■ Problem:
Whenever the word "Parent" appears in a line of the data below, copy that line.
*** Begin section ***
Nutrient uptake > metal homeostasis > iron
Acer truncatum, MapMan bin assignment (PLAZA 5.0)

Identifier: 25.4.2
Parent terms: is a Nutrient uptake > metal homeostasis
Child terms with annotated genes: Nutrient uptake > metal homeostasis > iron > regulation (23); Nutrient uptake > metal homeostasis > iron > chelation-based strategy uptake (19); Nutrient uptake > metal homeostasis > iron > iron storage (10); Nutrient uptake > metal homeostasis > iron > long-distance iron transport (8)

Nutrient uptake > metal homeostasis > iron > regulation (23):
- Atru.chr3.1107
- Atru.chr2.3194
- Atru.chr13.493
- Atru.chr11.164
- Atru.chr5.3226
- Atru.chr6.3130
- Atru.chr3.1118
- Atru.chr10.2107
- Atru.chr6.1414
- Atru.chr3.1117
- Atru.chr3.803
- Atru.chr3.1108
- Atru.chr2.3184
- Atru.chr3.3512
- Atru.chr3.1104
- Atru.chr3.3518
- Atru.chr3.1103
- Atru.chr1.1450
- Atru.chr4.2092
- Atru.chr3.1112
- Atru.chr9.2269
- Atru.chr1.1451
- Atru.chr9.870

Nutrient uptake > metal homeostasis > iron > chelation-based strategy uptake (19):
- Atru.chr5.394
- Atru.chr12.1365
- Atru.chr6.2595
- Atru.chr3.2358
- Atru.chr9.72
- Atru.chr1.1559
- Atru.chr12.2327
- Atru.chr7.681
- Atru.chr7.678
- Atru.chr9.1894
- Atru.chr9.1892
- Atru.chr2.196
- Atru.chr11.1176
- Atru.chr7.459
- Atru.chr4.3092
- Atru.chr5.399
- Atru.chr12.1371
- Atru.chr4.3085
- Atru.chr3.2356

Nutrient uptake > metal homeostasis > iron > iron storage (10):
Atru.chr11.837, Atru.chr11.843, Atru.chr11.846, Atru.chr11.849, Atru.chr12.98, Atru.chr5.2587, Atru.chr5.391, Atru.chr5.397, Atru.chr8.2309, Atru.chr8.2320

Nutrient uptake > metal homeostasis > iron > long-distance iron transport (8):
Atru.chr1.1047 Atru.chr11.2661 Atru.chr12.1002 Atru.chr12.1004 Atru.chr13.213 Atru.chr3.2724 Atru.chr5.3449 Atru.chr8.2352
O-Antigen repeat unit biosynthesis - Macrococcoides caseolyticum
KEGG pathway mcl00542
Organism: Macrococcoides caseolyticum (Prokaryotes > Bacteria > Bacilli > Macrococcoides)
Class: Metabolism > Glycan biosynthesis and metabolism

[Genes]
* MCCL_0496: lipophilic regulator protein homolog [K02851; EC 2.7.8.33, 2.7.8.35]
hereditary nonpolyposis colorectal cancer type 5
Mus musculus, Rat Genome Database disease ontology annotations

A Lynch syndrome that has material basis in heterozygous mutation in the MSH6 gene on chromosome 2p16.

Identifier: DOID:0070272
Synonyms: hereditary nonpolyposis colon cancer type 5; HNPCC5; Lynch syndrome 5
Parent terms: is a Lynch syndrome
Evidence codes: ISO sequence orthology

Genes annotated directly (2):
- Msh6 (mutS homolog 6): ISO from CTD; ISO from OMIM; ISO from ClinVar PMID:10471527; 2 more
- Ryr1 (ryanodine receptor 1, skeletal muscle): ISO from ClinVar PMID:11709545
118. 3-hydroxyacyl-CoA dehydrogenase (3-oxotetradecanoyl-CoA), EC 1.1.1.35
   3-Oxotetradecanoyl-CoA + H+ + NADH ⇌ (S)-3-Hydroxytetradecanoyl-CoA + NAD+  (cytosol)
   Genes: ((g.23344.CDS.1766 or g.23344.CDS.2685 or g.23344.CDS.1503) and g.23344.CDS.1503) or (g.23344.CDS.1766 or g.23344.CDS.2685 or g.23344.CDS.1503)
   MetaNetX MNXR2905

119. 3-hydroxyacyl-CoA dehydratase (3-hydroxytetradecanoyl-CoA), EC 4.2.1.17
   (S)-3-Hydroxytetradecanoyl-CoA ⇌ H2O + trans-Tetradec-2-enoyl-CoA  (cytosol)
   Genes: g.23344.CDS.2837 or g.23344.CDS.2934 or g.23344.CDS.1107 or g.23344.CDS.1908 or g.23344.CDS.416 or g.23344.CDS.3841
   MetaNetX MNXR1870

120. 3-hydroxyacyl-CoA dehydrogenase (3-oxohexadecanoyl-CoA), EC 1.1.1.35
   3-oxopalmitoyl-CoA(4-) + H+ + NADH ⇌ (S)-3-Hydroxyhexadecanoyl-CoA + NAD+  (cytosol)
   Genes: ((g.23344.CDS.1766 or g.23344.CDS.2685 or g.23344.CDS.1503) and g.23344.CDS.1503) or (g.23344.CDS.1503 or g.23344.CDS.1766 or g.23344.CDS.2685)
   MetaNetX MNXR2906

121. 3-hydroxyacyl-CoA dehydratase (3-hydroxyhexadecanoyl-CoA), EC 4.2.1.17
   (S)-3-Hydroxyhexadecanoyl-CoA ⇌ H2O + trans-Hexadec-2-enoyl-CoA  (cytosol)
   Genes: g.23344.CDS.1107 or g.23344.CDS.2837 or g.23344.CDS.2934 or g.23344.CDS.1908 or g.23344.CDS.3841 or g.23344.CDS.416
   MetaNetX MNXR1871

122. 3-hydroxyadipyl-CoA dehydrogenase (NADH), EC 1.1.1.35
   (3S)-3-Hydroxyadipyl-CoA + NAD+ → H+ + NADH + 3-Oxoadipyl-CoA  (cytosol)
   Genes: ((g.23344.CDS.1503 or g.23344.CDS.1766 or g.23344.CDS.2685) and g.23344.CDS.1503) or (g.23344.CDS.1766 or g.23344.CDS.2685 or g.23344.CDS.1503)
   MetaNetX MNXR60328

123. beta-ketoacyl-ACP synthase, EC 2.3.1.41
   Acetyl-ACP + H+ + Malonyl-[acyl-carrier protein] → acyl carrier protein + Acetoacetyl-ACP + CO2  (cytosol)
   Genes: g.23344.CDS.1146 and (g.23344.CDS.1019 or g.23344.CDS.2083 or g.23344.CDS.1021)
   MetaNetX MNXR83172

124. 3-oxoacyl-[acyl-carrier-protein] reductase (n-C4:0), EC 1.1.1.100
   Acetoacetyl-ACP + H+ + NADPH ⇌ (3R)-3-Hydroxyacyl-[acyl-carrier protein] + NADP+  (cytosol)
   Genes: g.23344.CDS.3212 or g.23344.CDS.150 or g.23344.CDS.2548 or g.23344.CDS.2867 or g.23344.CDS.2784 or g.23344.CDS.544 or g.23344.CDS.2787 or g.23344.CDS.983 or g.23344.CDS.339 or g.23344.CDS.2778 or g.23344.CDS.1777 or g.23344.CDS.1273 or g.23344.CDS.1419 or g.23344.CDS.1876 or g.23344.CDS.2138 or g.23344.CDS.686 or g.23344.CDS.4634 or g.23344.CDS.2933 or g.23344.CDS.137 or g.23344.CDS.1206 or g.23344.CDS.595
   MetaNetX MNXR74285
*** End section ***
■ Response to this task:
Parent terms: is a Nutrient uptake > metal homeostasis
Parent terms: is a Lynch syndrome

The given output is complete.